[dbghelp 4/10] Rewrite much of the symbol lookup method to work with Optimized PDB files as well

Jason Green jave27 at gmail.com
Tue Jan 22 12:25:41 CST 2008


Re-responses from Eric van Beurden:

> hmm I still don't get how, in a generic way symbols could overlap
> the only think I could come up with if when static functions get
> automatically inlined by the compiler, but that's rather a different
> story (as I'd suspect the inlined function to be a single memory range
> within a container => and in that case returning the shortest matching
> symbol should be fine is there an existing exe/pdb file available for
> further testings


in testing with one of our projects, i was seeing symbols lookups fail
85-90% of the time with the initial versions of dbghelp.  The PDB
files that were being used were generated along with the release build
of the project (it was a C++ project as well).  On further
investigation i found that the lookups were failing because many
symbol addresses and ranges were overlapping.  This seemed to occur on
even unrelated objects and symbols.  I would suspect it was the result
of the optimizations the compiler performed.

I was able to generate PDBs that exhibited this behaviour with every
test app i built under Visual Studio (v7.1 and 8.0Express); even apps
that were only 25 lines long.  Since it was very repeatable and the
project in question would always be using PDBs generated from
optimized release builds i decided to change the symbol lookup method
to take the range into account and to be able to store a sublist of
all symbols whose addresses fall into the same range (15-25% of the
lookups still failed with just the range addition).
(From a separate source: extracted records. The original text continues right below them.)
De Novo Triacylglycerol Biosynthesis TG(20:3(5Z,8Z,11Z)/20:4(5Z,8Z,11Z,14Z)/22:1(13Z)) (SMP0091896, PW092917)

Organism: Rattus norvegicus
Category: Metabolic

Description
A triglyceride (TG, triacylglycerol, TAG, or triacylglyceride) is an ester derived from glycerol and three fatty acids. Triglycerides are the main constituents of body fat in humans and other animals, as well as vegetable fat. They are also present in the blood to enable the bidirectional transference of adipose fat and blood glucose from the liver, and are a major component of human skin oils (Wikipedia). De novo biosynthesis of triglycerides is also known as the phosphatidic acid pathway, and it is mainly associated with the liver and adipose tissue. All membrane-localized enzymes are coloured dark green in the image. First, dihydroxyacetone phosphate (or glycerone phosphate) from glycolysis is used by the cytosolic enzyme glycerol-3-phosphate dehydrogenase [NAD(+)] to synthesize sn-glycerol 3-phosphate. Second, the mitochondrial outer membrane enzyme glycerol-3-phosphate acyltransferase esterifies an acyl-group to the sn-1 position of sn-glycerol 3-phosphate to form 1-acyl-sn-glycerol 3-phosphate (lysophosphatidic acid or LPA). The next three steps are localized to the endoplasmic reticulum membrane. The enzyme 1-acyl-sn-glycerol-3-phosphate acyltransferase converts LPA into phosphatidic acid (1,2-diacyl-sn-glycerol 3-phosphate) by esterifying an acyl-group to the sn-2 position of the glycerol backbone. Next, magnesium-dependent phosphatidate phosphatase catalyzes the conversion of phosphatidic acid into diacylglycerol. Last, the enzyme diacylglycerol O-acyltransferase synthesizes triacylglycerol from diacylglycerol and a fatty acyl-CoA.

Reactions
1. NADH + Dihydroxyacetone phosphate + Hydrogen Ion => NAD + Glycerol 3-phosphate; enzyme: Glycerol-3-phosphate dehydrogenase [NAD(+)], cytoplasmic (Gpd1l)
2. Meadoyl-CoA + Glycerol 3-phosphate => Coenzyme A + LPA(20:3(5Z,8Z,11Z)/0:0); enzyme: Glycerol-3-phosphate acyltransferase 2, mitochondrial (Gpat2)
3. Transport: LPA(20:3(5Z,8Z,11Z)/0:0) [Mitochondrial Outer Membrane] => LPA(20:3(5Z,8Z,11Z)/0:0) [Endoplasmic Reticulum Membrane]
4. Arachidonyl-CoA + LPA(20:3(5Z,8Z,11Z)/0:0) => Coenzyme A + PA(20:3(5Z,8Z,11Z)/20:4(5Z,8Z,11Z,14Z)); enzyme: 1-acylglycerol-3-phosphate O-acyltransferase 1
5. PA(20:3(5Z,8Z,11Z)/20:4(5Z,8Z,11Z,14Z)) + Water => DG(20:3(5Z,8Z,11Z)/20:4(5Z,8Z,11Z,14Z)/0:0) + Phosphate; enzyme: Lipin 2
6. DG(20:3(5Z,8Z,11Z)/20:4(5Z,8Z,11Z,14Z)/0:0) + Erucoyl-CoA => Coenzyme A + TG(20:3(5Z,8Z,11Z)/20:4(5Z,8Z,11Z,14Z)/22:1(13Z)); enzyme: Diacylglycerol O-acyltransferase (Dgat1)

Linked pathways
Glycolysis via Dihydroxyacetone phosphate

Proteins
Glycerol-3-phosphate dehydrogenase [NAD(+)] (Gpd1l, D3ZAP9); Glycerol-3-phosphate acyltransferase 2, mitochondrial (Gpat2, D3ZI76); 1-acylglycerol-3-phosphate O-acyltransferase 1; Lipin 2; Diacylglycerol O-acyltransferase 1 (Dgat1, Q9ERM3)

Metabolites
Arachidonyl-CoA; Coenzyme A; DG(20:3(5Z,8Z,11Z)/20:4(5Z,8Z,11Z,14Z)/0:0); Dihydroxyacetone phosphate; Erucoyl-CoA; Glycerol 3-phosphate; Hydrogen Ion; LPA(20:3(5Z,8Z,11Z)/0:0); Meadoyl-CoA; NAD; NADH; PA(20:3(5Z,8Z,11Z)/20:4(5Z,8Z,11Z,14Z)); Phosphate; TG(20:3(5Z,8Z,11Z)/20:4(5Z,8Z,11Z,14Z)/22:1(13Z)); Water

> hmm still not sure it's the correct explanation... the 928k value is not
> that clear (and doesn't explain the impact of the order)
> I'd rather fear something like windbg mmaps the first meg of minidump
> upfront, and expects to get most the relevant information (the 5 listed
> streams, potentially header and data, in that mapping)... memory is
> likely to be used differently by another memory mapping, hence getting
> around the 1meg barrier (that's still needs to be further tested anyway)

Sorry, i don't think i explained it properly last time.  The 928kb
stream limiting change was incorrect and should be ignored now.
It very well could be that windbg only mmaps the first 1MB of the file
in an effort to find the SystemInfoStream information (and some
others).  The issue arose when we were performing a minidump that
included a thread with an invalid ESP and EBP value in its Context
struct.  This resulted in us dumping the whole stack buffer (~1.14MB)
for that thread instead of just the used area.  Windbg refused to open
the minidump after that.  It complained that the SystemInfoStream
could not be found (as it came after the MemoryListStream data in the
file).

The stream reordering was done for a couple of reasons:
- to put the smaller, fixed size, standard streams first in the file
where windbg seemed to want them
- to better match the stream ordering that native dbghelp wrote its
minidump files in.

The stream ordering still isn't identical because native does things
such as coalesce all strings into the same area of the minidump file
(instead of putting each string immediately after the stream they
belong to), and group stream data and non-stream data together.